Authors: H. Rezzouk, M. Hatti, H. Rahmani, S. Atoui

Abstract:

This paper discusses the design and analysis of a hybrid PV-Fuel cell energy system destined to power a DC load. The system is composed of a photovoltaic array, a fuel cell, an electrolyzer and a hydrogen tank. HOMER software is used in this study to calculate the optimum capacities of the power system components that their combination allows an efficient use of solar resource to cover the hourly load needs.
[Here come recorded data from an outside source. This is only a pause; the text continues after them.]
One subsystem of Path2Models BMID000000142580, a genome-scale metabolic model of Thermus sp. CCB_US3_UF1: 28 reactions and 54 genes.
The model assigns no subsystems; reactions are grouped by the KEGG pathway of their KEGG reaction. Arrows are two-way because the pipeline did not curate directions.

- ADP + phosphate + succinyl-CoA(5-) ⇌ CoA + succinate(2-) + ATP in the intracellular. Succinate:CoA ligase (ADP-forming) (EC 6.2.1.4, 6.2.1.5), encoded by TCCBUS3UF1_9050 or TCCBUS3UF1_9060. KEGG R00405.
- H(+) + succinate(2-) + FAD ⇌ H(+) + FADH2 + fumarate(2-) in the intracellular. Succinate:(acceptor) oxidoreductase (EC 1.3.5.1, 1.3.99.1), encoded by TCCBUS3UF1_16680 or TCCBUS3UF1_16690 or TCCBUS3UF1_16700 or TCCBUS3UF1_16710. KEGG R00408.
- H2O + fumarate(2-) ⇌ (S)-malate in the intracellular. (S)-malate hydro-lyase (fumarate-forming) (EC 4.2.1.2), encoded by TCCBUS3UF1_9260. KEGG R01082.
- H(+) + NADH(2-) + oxaloacetate ⇌ NAD(+) + (S)-malate in the intracellular. (S)-malate:NAD+ oxidoreductase (EC 1.1.1.299, 1.1.1.37, 1.1.1.38), encoded by TCCBUS3UF1_8010. KEGG R00342.
- succinyl-CoA(5-) + (S)-malate ⇌ (S)-malyl-CoA + succinate(2-) in the intracellular. succinyl-CoA:malate CoA-transferase (EC 2.8.3.-), encoded by TCCBUS3UF1_9050 or TCCBUS3UF1_9060. KEGG R00406.
- H(+) + NADH(2-) + acetoacetyl-CoA(4-) ⇌ (S)-3-hydroxybutanoyl-CoA(4-) + NAD(+) in the intracellular. (S)-3-Hydroxybutanoyl-CoA:NAD+ oxidoreductase (EC 1.1.1.157, 1.1.1.211, 1.1.1.35), encoded by TCCBUS3UF1_11710 or TCCBUS3UF1_9020. KEGG R01975.
- H2O + crotonoyl-CoA(4-) ⇌ (S)-3-hydroxybutanoyl-CoA(4-) in the intracellular. (S)-3-Hydroxybutanoyl-CoA hydro-lyase (EC 4.2.1.-, 4.2.1.116, 4.2.1.17, 4.2.1.55), encoded by TCCBUS3UF1_4500 or TCCBUS3UF1_17090. KEGG R03026.
- H(+) + NADH(2-) + (6R)-5,10-methylenetetrahydrofolate ⇌ 5-methyltetrahydrofolate(2-) + NAD(+) in the intracellular. 5-methyltetrahydrofolate:NAD+ oxidoreductase (EC 1.5.1.20), encoded by TCCBUS3UF1_21210. KEGG R07168.
- H2O + cis-aconitate(3-) ⇌ isocitrate(3-) in the intracellular. isocitrate hydro-lyase (cis-aconitate-forming) (EC 4.2.1.3), encoded by TCCBUS3UF1_14810. KEGG R01900.
- CO(2) + 2-oxoglutarate + NADPH ⇌ NADP(+) + isocitrate(3-) in the intracellular. Isocitrate:NADP+ oxidoreductase (decarboxylating) (EC 1.1.1.42), encoded by TCCBUS3UF1_16380 or TCCBUS3UF1_16390. KEGG R00267.
- H(+) + malonyl-CoA(5-) + NADPH ⇌ CoA + 3-oxopropanoate + NADP(+) in the intracellular. 3-oxopropanoate:NADP+ oxidoreductase (CoA-malonylating) (EC 1.2.1.-, 1.2.1.18, 1.2.1.75), encoded by TCCBUS3UF1_12760. KEGG R00740.
- (6R)-5,10-methylenetetrahydrofolate + NADP(+) ⇌ (6R)-5,10-methenyltetrahydrofolate + NADPH in the intracellular. 5,10-methylenetetrahydrofolate:NADP+ oxidoreductase (EC 1.5.1.5), encoded by TCCBUS3UF1_13860. KEGG R01220.
- H2O + (6R)-5,10-methenyltetrahydrofolate ⇌ H(+) + 10-formyltetrahydrofolate(2-) in the intracellular. 5,10-Methenyltetrahydrofolate 5-hydrolase (decyclizing) (EC 3.5.4.9, 6.3.4.3), encoded by TCCBUS3UF1_13860. KEGG R01655.
- ATP + formate + (6S)-5,6,7,8-tetrahydrofolate ⇌ 10-formyltetrahydrofolate(2-) + ADP + phosphate in the intracellular. Formate:tetrahydrofolate ligase (ADP-forming) (EC 3.5.4.9, 6.3.4.3), encoded by TCCBUS3UF1_20130 or TCCBUS3UF1_12600 or TCCBUS3UF1_8270. KEGG R00943.
- formate + NADP(+) ⇌ CO(2) + NADPH in the intracellular. formate:NADP+ oxidoreductase (EC 1.2.1.2, 1.2.1.43), encoded by TCCBUS3UF1_11960. KEGG R00134.
- 2 H(+) + CO(2) + 2 reduced ferredoxin + succinyl-CoA(5-) ⇌ CoA + 2 oxidized ferredoxin + 2-oxoglutarate in the intracellular. 2-oxoglutarate:ferredoxin oxidoreductase (decarboxylating) (EC 1.2.7.3), encoded by TCCBUS3UF1_100 or TCCBUS3UF1_110 or TCCBUS3UF1_20200 or TCCBUS3UF1_20210 or TCCBUS3UF1_20230 or TCCBUS3UF1_20460. KEGG R01197.
- H(+) + CO(2) + reduced ferredoxin + acetyl-CoA(4-) ⇌ CoA + oxidized ferredoxin + pyruvate in the intracellular. pyruvate:ferredoxin 2-oxidoreductase (CoA-acetylating) (EC 1.2.7.-, 1.2.7.1), encoded by TCCBUS3UF1_11200 or TCCBUS3UF1_11210 or TCCBUS3UF1_20200 or TCCBUS3UF1_20450 or TCCBUS3UF1_20460 or TCCBUS3UF1_2680 or TCCBUS3UF1_2690 or TCCBUS3UF1_11800. KEGG R01196.
- pyruvate + ATP + phosphate ⇌ H(+) + diphosphate(3-) + AMP + phosphoenolpyruvate in the intracellular. ATP:pyruvate,phosphate phosphotransferase (EC 2.7.9.1), encoded by TCCBUS3UF1_12320. KEGG R00206.
- H(+) + oxaloacetate + phosphate ⇌ CO(2) + H2O + phosphoenolpyruvate in the intracellular. phosphate:oxaloacetate carboxy-lyase (adding phosphate;phosphoenolpyruvate-forming) (EC 4.1.1.31), encoded by TCCBUS3UF1_10880 or TCCBUS3UF1_520. KEGG R00345.
- H2O + pyruvate + ATP ⇌ 2 H(+) + AMP + phosphoenolpyruvate + phosphate in the intracellular. ATP:pyruvate,water phosphotransferase (EC 2.7.9.2), encoded by TCCBUS3UF1_5440 or TCCBUS3UF1_11470 or TCCBUS3UF1_40. KEGG R00199.
- diphosphate(3-) + AMP + acetyl-CoA(4-) ⇌ CoA + acetate + ATP in the intracellular. Acetate:CoA ligase (AMP-forming) (EC 6.2.1.1), encoded by TCCBUS3UF1_14960 or TCCBUS3UF1_8370 or TCCBUS3UF1_8380 or TCCBUS3UF1_8390. KEGG R00235.
- H2O + cis-aconitate(3-) ⇌ citrate in the intracellular. citrate hydro-lyase (cis-aconitate-forming) (EC 4.2.1.3, 4.2.1.4), encoded by TCCBUS3UF1_14810. KEGG R01325.
- CoA + citrate + ATP ⇌ acetyl-CoA(4-) + oxaloacetate + ADP + phosphate in the intracellular. acetyl-CoA:oxaloacetate C-acetyltransferase [(pro-S)-carboxymethyl-forming, ADP-phosphorylating] (EC 2.3.3.8, 4.1.3.6), encoded by TCCBUS3UF1_18720. KEGG R00352.
- CoA + acetoacetyl-CoA(4-) ⇌ 2 acetyl-CoA(4-) in the intracellular. Acetyl-CoA:acetyl-CoA C-acetyltransferase (EC 2.3.1.16, 2.3.1.9), encoded by TCCBUS3UF1_8750. KEGG R00238.
- H(+) + malonyl-CoA(5-) + ADP + phosphate ⇌ acetyl-CoA(4-) + ATP + bicarbonate in the intracellular. Acetyl-CoA:carbon-dioxide ligase (ADP-forming) (EC 6.4.1.2), encoded by TCCBUS3UF1_13890 or TCCBUS3UF1_13900 or TCCBUS3UF1_19950 or TCCBUS3UF1_19960. KEGG R00742.
- succinyl-CoA(5-) ⇌ (R)-methylmalonyl-CoA(5-) in the intracellular. (R)-Methylmalonyl-CoA CoA-carbonylmutase (EC 5.4.99.2), encoded by TCCBUS3UF1_14440 or TCCBUS3UF1_14470 or TCCBUS3UF1_8410. KEGG R00833.
- (R)-methylmalonyl-CoA(5-) ⇌ (S)-methylmalonyl-CoA(5-) in the intracellular. Methylmalonyl-CoA epimerase (EC 5.1.99.1), encoded by TCCBUS3UF1_4200. KEGG R02765.
- H2O + acryloyl-CoA(4-) ⇌ 3-hydroxypropanoyl-CoA(4-) in the intracellular. 3-Hydroxypropionyl-CoA hydro-lyase (EC 4.2.1.116, 4.2.1.17), encoded by TCCBUS3UF1_4500. KEGG R03045.

Genes: TCCBUS3UF1_14960, TCCBUS3UF1_8370, TCCBUS3UF1_8380, TCCBUS3UF1_8390, TCCBUS3UF1_100, TCCBUS3UF1_110, TCCBUS3UF1_20200, TCCBUS3UF1_20210, TCCBUS3UF1_20230, TCCBUS3UF1_20460, TCCBUS3UF1_9050, TCCBUS3UF1_9060, TCCBUS3UF1_9260, TCCBUS3UF1_14810, TCCBUS3UF1_8010, TCCBUS3UF1_11710, TCCBUS3UF1_9020, TCCBUS3UF1_4500, TCCBUS3UF1_17090, TCCBUS3UF1_8750, TCCBUS3UF1_14440, TCCBUS3UF1_14470, TCCBUS3UF1_8410, TCCBUS3UF1_4200, TCCBUS3UF1_16380, TCCBUS3UF1_16390, TCCBUS3UF1_10880, TCCBUS3UF1_520, TCCBUS3UF1_12320, TCCBUS3UF1_5440, TCCBUS3UF1_11470, TCCBUS3UF1_40, TCCBUS3UF1_13890, TCCBUS3UF1_13900, TCCBUS3UF1_19950, TCCBUS3UF1_19960, TCCBUS3UF1_12760, TCCBUS3UF1_16680, TCCBUS3UF1_16690, TCCBUS3UF1_16700, TCCBUS3UF1_16710, TCCBUS3UF1_21210, TCCBUS3UF1_13860, TCCBUS3UF1_20130, TCCBUS3UF1_12600, TCCBUS3UF1_8270, TCCBUS3UF1_11200, TCCBUS3UF1_11210, TCCBUS3UF1_20450, TCCBUS3UF1_2680, TCCBUS3UF1_2690, TCCBUS3UF1_11800, TCCBUS3UF1_18720, TCCBUS3UF1_11960

Subsystem: Carbon fixation pathways in prokaryotes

The optimal system sizing allows establishing the right balance between the daily electrical energy produced by the power system and the daily electrical energy consumed by the DC load using a 28 KW PV array, a 7.5 KW fuel cell, a 40KW electrolyzer and a 270 Kg hydrogen tank. The variation of powers involved into the DC bus of the hybrid PV-fuel cell system has been computed and analyzed for each hour over one year: the output powers of the PV array and the fuel cell, the input power of the elctrolyzer system and the DC primary load. Equally, the annual variation of stored hydrogen produced by the electrolyzer has been assessed. The PV array contributes in the power system with 82% whereas the fuel cell produces 18%. 38% of the total energy consumption belongs to the DC primary load while the rest goes to the electrolyzer.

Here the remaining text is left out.